Problem to work on:
Your answer should be the lines of the data below that contain "Vitamin".
━━ Supplied records
AGORA 1.03 Slackia piriformis YIT 12062: genome-scale metabolic model of Slackia piriformis YIT 12062
AGORA reconstructs the metabolism of human gut microbes semi-automatically (Magnusdottir et al. 2017, PMID 27893703).

The model has 1010 reactions, 948 metabolites and 555 genes. Metabolites by compartment: cytosol 844, extracellular space 104.

Subsystems (reactions, genes):
- Glycerophospholipid metabolism: 151, 16
- Fatty acid synthesis: 113, 7
- Exchange/demand reaction: 112, 105
- Transport, extracellular: 102, 45
- Nucleotide interconversion: 48, 24
- Cell wall biosynthesis: 34, 24
- Lipopolysaccharide biosynthesis: 29, 2
- Folate metabolism: 22, 13
- Ubiquinone and other terpenoid-quinone biosynthesis: 19, 6
- Peptide metabolism: 18, 2
- Valine, leucine, and isoleucine metabolism: 17, 13
- Arginine and proline metabolism: 16, 14
- Glycolysis/gluconeogenesis: 16, 16
- NAD metabolism: 16, 12
- Citric acid cycle: 15, 34
- Methionine and cysteine metabolism: 15, 17
- Pyruvate metabolism: 14, 13
- Glycine, serine, alanine, and threonine metabolism: 14, 15
- Reactions with no subsystem: 14, 25
- Histidine metabolism: 13, 16
- Terpenoid backbone biosynthesis: 13, 8
- Aminosugar metabolism: 12, 10
- Purine synthesis: 11, 11
- Phenylalanine metabolism: 11, 16
- CoA synthesis: 10, 11
- Vitamin B6 metabolism: 10, 11
- Thiamine metabolism: 9, 9
- Pyrimidine synthesis: 9, 12
- Propanoate metabolism: 8, 9
- Alanine and aspartate metabolism: 8, 10
- Pentose phosphate pathway: 8, 8
- Urea cycle: 6, 4
- Glutamate metabolism: 6, 7
- Unassigned: 6, 4
- Bile acid metabolism: 5, 2
- Vitamin B12 metabolism: 5, 0
- Glyoxylate and dicarboxylate metabolism: 5, 7
- Lysine metabolism: 4, 3
- Nucleotide salvage pathway: 4, 4
- Starch and sucrose metabolism: 4, 1
- Sulfur metabolism: 4, 18
- Vitamin B2 metabolism: 4, 4
- Pentose and glucuronate interconversions: 4, 3
- Purine catabolism: 3, 4
- beta-Alanine metabolism: 3, 2
- Fatty acid oxidation: 3, 3
- Pyrimidine catabolism: 3, 3
- Tetrahydrobiopterin metabolism: 3, 2
- Cholesterol metabolism: 3, 2
- Tyrosine metabolism: 3, 4
- Nitrogen metabolism: 3, 3
- Butanoate metabolism: 2, 3
- Glutathione metabolism: 2, 2
- Biotin metabolism: 2, 2
- Heme synthesis: 2, 2
- Nucleotide sugar metabolism: 2, 0
- Galactose metabolism: 2, 2
- tRNA Charging: 2, 2
- Others: 1, 1
- O-Glycan degradation: 1, 1
- Oxidative phosphorylation: 1, 1
- Miscellaneous: 1, 0
- Carbon fixation in photosynthetic organisms: 1, 2
- ROS detoxification: 1, 2
- Tryptophan metabolism: 1, 2
- Fructose and mannose metabolism: 1, 1

Biomass reaction biomass416: 0.0030965 10-Formyltetrahydrofolate + 0.0030965 2-Demethylmenaquinone 8 + 0.0030965 5-Methyltetrahydrofolate + 0.0030965 acyl carrier protein + 0.025011 Peptidoglycan polymer (n subunits) + 0.0030965 Adenosylcobalamin + 0.42793 L-alanine + 0.0030965 S-Adenosyl-L-methionine + 0.2467 L-argininium(1+) + 0.20083 L-asparagine + 0.20083 L-aspartate(1-) + 40.1102 ATP + 0.0030965 calcium(2+) + 0.0030965 Chloride + 0.010648 cardiolipin (tetraoctadecanoyl, n-C18:0) + 0.010648 cardiolipin (14-methyl-hexadecanoyl, anteiso-C17) + 0.010648 cardiolipin (15-methyl-hexadecanoyl, iso-C17) + 0.0030965 Coenzyme A + 0.0030965 Co2+ + 0.025011 core oligosaccharide lipid A + 0.084104 CTP + 0.0030965 Cu2+ + 0.076146 L-cysteine + 0.013558 dATP + 0.018481 dCTP + 0.018481 dGTP + DNA replication + 0.013558 dTTP + 0.0030965 Flavin adenine dinucleotide oxidized + 0.0030965 Fe2+ + 0.0030965 Fe3+ + 0.21909 L-glutamine + 0.21909 L-glutamate(1-) + 0.50987 Glycine + 0.0030965 Reduced glutathione + 0.13541 GTP + 35.5403 Water + 0.079264 L-histidine + 0.2418 L-isoleucine + 0.0030965 potassium + 0.37539 L-leucine + 0.28544 L-lysinium(1+) + 0.1278 L-methionine + 0.0030965 magnesium + 0.0030965 Mn2+ + 0.0030965 Menaquinone 8 + 0.0030965 Nicotinamide adenine dinucleotide + 0.0030965 Nicotinamide adenine dinucleotide phosphate + 0.010648 phosphatidylethanolamine (dioctadecanoyl, n-C18:0) + 0.010648 Phosphatidylethanolamine (14-methyl-hexadecanoyl, anteiso-C17) + 0.010648 Phosphatidylethanolamine (15-methyl-hexadecanoyl, iso-C17) + 0.010648 Phosphatidylglycerol (dioctadecanoyl, n-C18:0) + 0.010648 Phosphatidylglycerol (14-methyl-hexadecanoyl, anteiso-C17) + 0.010648 Phosphatidylglycerol (15-methyl-hexadecanoyl, iso-C17) + 0.15452 L-phenylalanine + 0.0030965 Protoheme + 0.18435 L-proline + Protein biosynthesis + 0.0030965 Putrescine + 0.0030965 Pyridoxal 5-phosphate + 0.0030965 Ubiquinone-8 + 0.0030965 Riboflavin + RNA transcription + 0.17946 L-serine + 0.0030965 Siroheme + 0.0030965 sulfate + 0.0030965 Spermidine + 0.0030965 5,6,7,8-Tetrahydrofolate + 0.0030965 Thiamine diphosphate + 0.21107 L-threonine + 0.047202 L-tryptophan + 0.12068 L-tyrosine + 0.025011 Undecaprenyl diphosphate + 0.090832 UTP + 0.35223 L-valine + 0.0030965 Zinc => 0.025011 Peptidoglycan polymer (n-1 subunits) + 40 ADP + 0.0030965 apoprotein + Produced biomass + 0.0030965 Cobinamide + 0.0030965 5,6-Dimethylbenzimidazole + 40 proton + 39.9969 hydrogenphosphate + 0.4846 Diphosphate
SRR9206208.asm1 (Gibbons-Lab/2021_microbiome_course_data): Inositol phosphate metabolism
Organism: an organism or community that the file does not name
3 reactions and 3 genes.
The model file names no subsystems; reactions are grouped by the subsystem or pathway that their identifiers have in BiGG, VMH, KEGG or MetaCyc.

1. Myo Inositol 1 phosphate synthase, EC 5.5.1.4
   D-Glucose 6-phosphate => 1D-myo-Inositol 1-phosphate  (cytosol)
   Genes: k141_52_49 or k141_90_150

2. 1D-myo-inositol-3-phosphate lyase (isomerizing), EC 5.5.1.4
   D-Glucose 6-phosphate <=> 1D-myo-Inositol 3-phosphate  (cytosol)
   Genes: k141_90_150

3. 1D-myo-Inositol 3-phosphate phosphohydrolase, EC 3.1.3.25
   H2O + 1D-myo-Inositol 3-phosphate => Myo-Inositol + Phosphate  (cytosol)
   Genes: k141_36_74

Genes: k141_52_49, k141_90_150, k141_36_74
━━━━
Exercise solution:
- Vitamin B6 metabolism: 10, 11
- Vitamin B12 metabolism: 5, 0
- Vitamin B2 metabolism: 4, 4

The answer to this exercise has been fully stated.